Finally, a Grocery Cart That Can Prevent an Ad-Free Moment of Existence ⇥ defector.com
Alex Bitter, Business Insider:
Instacart will test ads on its Caper smart shopping carts at Bristol Farms grocery stores in Southern California, it said on Monday. These carts, designed by an AI startup Instacart acquired in 2021, have been tested in Kroger, Schnucks, Geissler’s, and Wakefern. The new ads will appear on a screen just above the handle on the carts, and the ads will even be personalized based on an individual shopper’s choices.
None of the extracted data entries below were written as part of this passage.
Genes
KG102_05960: aliphatic sulfonate ABC transporter substrate-binding protein [K15553]
KG102_08005: ABC transporter substrate-binding protein [K15553]
KG102_05955: ABC transporter permease [K15554]
KG102_07995: ABC transporter permease [K15554]
KG102_05965: ABC transporter ATP-binding protein [K15555; EC 7.6.2.14]
KG102_08000: ABC transporter ATP-binding protein [K15555; EC 7.6.2.14]
modA (KG102_12295): molybdate ABC transporter substrate-binding protein [K02020]
KG102_12290: ABC transporter permease [K02018]
KG102_12285: ABC transporter ATP-binding protein [K02017; EC 7.3.2.5]
KG102_16910: thiamine ABC transporter substrate-binding protein [K02064]
KG102_16905: iron ABC transporter permease [K02063]
KG102_16900: ABC transporter ATP-binding protein [K02062; EC 7.6.2.15]
KG102_06575: spermidine/putrescine ABC transporter substrate-binding protein [K11069]
KG102_06590: ABC transporter permease [K11070]
KG102_06585: ABC transporter permease [K11071]
KG102_06580: ABC transporter ATP-binding protein [K11072; EC 7.6.2.11]
KG102_05760: ABC transporter permease [K05846]
KG102_05765: ABC transporter permease [K05846]
KG102_05770: ABC transporter ATP-binding protein [K05847; EC 7.6.2.9]
ugpC (KG102_01980): sn-glycerol-3-phosphate ABC transporter ATP-binding protein UgpC [K10112; EC 7.5.2.-]
ugpC (KG102_03370): sn-glycerol-3-phosphate ABC transporter ATP-binding protein UgpC [K10112; EC 7.5.2.-]
KG102_11020: sugar ABC transporter permease [K15772]
KG102_04125: carbohydrate ABC transporter substrate-binding protein [K10117]
KG102_04415: extracellular solute-binding protein [K10117]
KG102_01125: sugar ABC transporter permease [K10118]
KG102_04120: sugar ABC transporter permease [K10118]
KG102_04420: sugar ABC transporter permease [K10118]
KG102_04465: sugar ABC transporter permease [K10118]
KG102_04115: carbohydrate ABC transporter permease [K10119]
KG102_04425: carbohydrate ABC transporter permease [K10119]
KG102_04460: carbohydrate ABC transporter permease [K10119]
KG102_00950: carbohydrate ABC transporter substrate-binding protein [K10232]
KG102_00955: sugar ABC transporter permease [K10233]
KG102_00960: carbohydrate ABC transporter permease [K10234]
KG102_15060: extracellular solute-binding protein [K17318]
KG102_06080: extracellular solute-binding protein [K17318]
KG102_06085: sugar ABC transporter permease [K17319]
KG102_12505: sugar ABC transporter permease [K17319]
KG102_15070: sugar ABC transporter permease [K17319]
KG102_06090: carbohydrate ABC transporter permease [K17320]
KG102_12500: carbohydrate ABC transporter permease [K17320]
KG102_15065: carbohydrate ABC transporter permease [K17320]
KG102_03360: sugar ABC transporter permease [K10237]
KG102_03365: carbohydrate ABC transporter permease [K10238]
KG102_12140: carbohydrate ABC transporter substrate-binding protein [K10240]
KG102_12145: sugar ABC transporter permease [K10241]
KG102_12150: carbohydrate ABC transporter permease [K10242]
KG102_05630: sugar ABC transporter permease [K17330]
KG102_05635: carbohydrate ABC transporter permease [K17331]
KG102_15570: sugar ABC transporter permease [K17235]
KG102_15565: carbohydrate ABC transporter permease [K17236]
KG102_04805: sugar-binding protein [K10546]
KG102_12820: sugar-binding protein [K10546]
KG102_04815: sugar ABC transporter permease [K10547]
KG102_12810: sugar ABC transporter permease [K10547]
KG102_04810: ATP-binding cassette domain-containing protein [K10548; EC 7.5.2.-]
KG102_12815: ATP-binding cassette domain-containing protein [K10548; EC 7.5.2.-]
KG102_03685: ABC transporter ATP-binding protein [K23537]
KG102_04235: substrate-binding domain-containing protein [K10439]
KG102_08315: substrate-binding domain-containing protein [K10439]
KG102_04230: ABC transporter permease [K10440]
KG102_08310: ABC transporter permease [K10440]
KG102_04225: sugar ABC transporter ATP-binding protein [K10441; EC 7.5.2.7]
KG102_04965: sugar ABC transporter ATP-binding protein [K10441; EC 7.5.2.7]
KG102_00780: substrate-binding domain-containing protein [K10537]
KG102_00770: ABC transporter permease [K10538]
KG102_00775: sugar ABC transporter ATP-binding protein [K10539; EC 7.5.2.12]
KG102_13975: ABC transporter substrate-binding protein [K23508]
yjfF (KG102_13960): sugar ABC transporter permease YjfF [K23509]
KG102_13965: ABC transporter permease [K23509]
KG102_13970: sugar ABC transporter ATP-binding protein [K10820; EC 7.5.2.9]
KG102_04825: sugar ABC transporter ATP-binding protein [K10545; EC 7.5.2.10]
pstS (KG102_01885): phosphate ABC transporter substrate-binding protein PstS [K02040]
pstC (KG102_01890): phosphate ABC transporter permease subunit PstC [K02037]
pstA (KG102_01895): phosphate ABC transporter permease PstA [K02038]
KG102_01900: phosphate ABC transporter ATP-binding protein [K02036; EC 7.3.2.1]
KG102_06880: glutamate ABC transporter substrate-binding protein [K10005]
KG102_06875: amino acid ABC transporter permease [K10006]
KG102_06870: amino acid ABC transporter permease [K10007]
KG102_06885: amino acid ABC transporter ATP-binding protein [K10008; EC 7.4.2.1]
KG102_12965: ABC transporter substrate-binding protein [K01999]
KG102_12955: branched-chain amino acid ABC transporter permease [K01997]
KG102_08370: branched-chain amino acid ABC transporter permease [K01997]
KG102_08365: branched-chain amino acid ABC transporter permease [K01998]
KG102_08360: ABC transporter ATP-binding protein [K01995]
KG102_12945: ABC transporter ATP-binding protein [K01995]
KG102_08355: ABC transporter ATP-binding protein [K01996]
KG102_12950: ABC transporter ATP-binding protein [K01996]
urtA (KG102_02100): urea ABC transporter substrate-binding protein [K11959]
urtB (KG102_02105): urea ABC transporter permease subunit UrtB [K11960]
urtC (KG102_02110): urea ABC transporter permease subunit UrtC [K11961]
urtD (KG102_02115): urea ABC transporter ATP-binding protein UrtD [K11962]
urtE (KG102_02120): urea ABC transporter ATP-binding subunit UrtE [K11963]
KG102_14895: ABC transporter substrate-binding protein [K25286]
KG102_14890: iron chelate uptake ABC transporter family permease subunit [K23186]
KG102_14885: iron chelate uptake ABC transporter family permease subunit [K23187]
KG102_14880: ABC transporter ATP-binding protein [K23188; EC 7.2.2.17, 7.2.2.-]
KG102_00740: iron-siderophore ABC transporter substrate-binding protein [K23227]
KG102_00745: iron ABC transporter permease [K23228]
KG102_00735: ABC transporter ATP-binding protein [K10829; EC 7.2.2.16]
KG102_11070: zinc ABC transporter substrate-binding protein [K09815]
KG102_11080: metal ABC transporter permease [K09816]
KG102_11075: metal ABC transporter ATP-binding protein [K09817; EC 7.2.2.20]
KG102_07515: energy-coupling factor transporter transmembrane protein EcfT [K16783]
KG102_07520: ABC transporter ATP-binding protein [K16784; EC 7.6.2.-]
KG102_12000: ABC transporter ATP-binding protein [K09691; EC 7.5.2.14]
KG102_00100: ABC transporter permease [K09694]
KG102_00090: ATP-binding cassette domain-containing protein [K09695]
KG102_05105: ABC transporter permease [K09813]
KG102_05110: ABC transporter ATP-binding protein [K09814; EC 7.6.2.-]
ftsX (KG102_04835): permease-like cell division protein FtsX [K09811]
ftsE (KG102_04830): cell division ATP-binding protein FtsE [K09812]
KG102_07610: ABC transporter ATP-binding protein [K18887]
KG102_07615: ABC transporter ATP-binding protein [K18888]
cydC (KG102_11535): thiol reductant ABC exporter subunit CydC [K16012]
cydD (KG102_11530): thiol reductant ABC exporter subunit CydD [K16013]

It is not as though most supermarkets are a pleasant ad-free existence today. In addition to the visual noise of shelves of product packaging, many chains yell ads at you over the in-store announcement system, and permit shelf-level marketing signage.
Albert Burneko, Defector:
This is one of those new technologies that’s useful primarily as a viewfinder on a dismal present and a future determined to be even more miserable. Nobody anywhere will like the smart carts. Nobody, anywhere, will find them not-obnoxious. Everybody who does more than a couple of moments of thinking about it will be horrified by the idea of humanity digging gigantic devastating holes in the ailing planet and mining out its contents for the purpose of putting tablet computers onto grocery carts so that they can perform a service repulsive to literally everyone. Nobody — nobody nobody nobody! — wants to live in a society characterized by inescapable omnipresent advertising for consumer products; no one yet born has yearned to have video advertisements take up ever more of their field of vision.
These “A.I.-powered smart shopping carts” — as they are nauseatingly described on Caper’s website — are pitched as a way to both generate revenue through advertising and reduce employment costs. It is the product of a bleak imagination. To be fair, it is unlikely I will be seeing these in my local grocery stores; the places I shop are nowhere near as fancy as Bristol Farms. But, still, nobody wants this.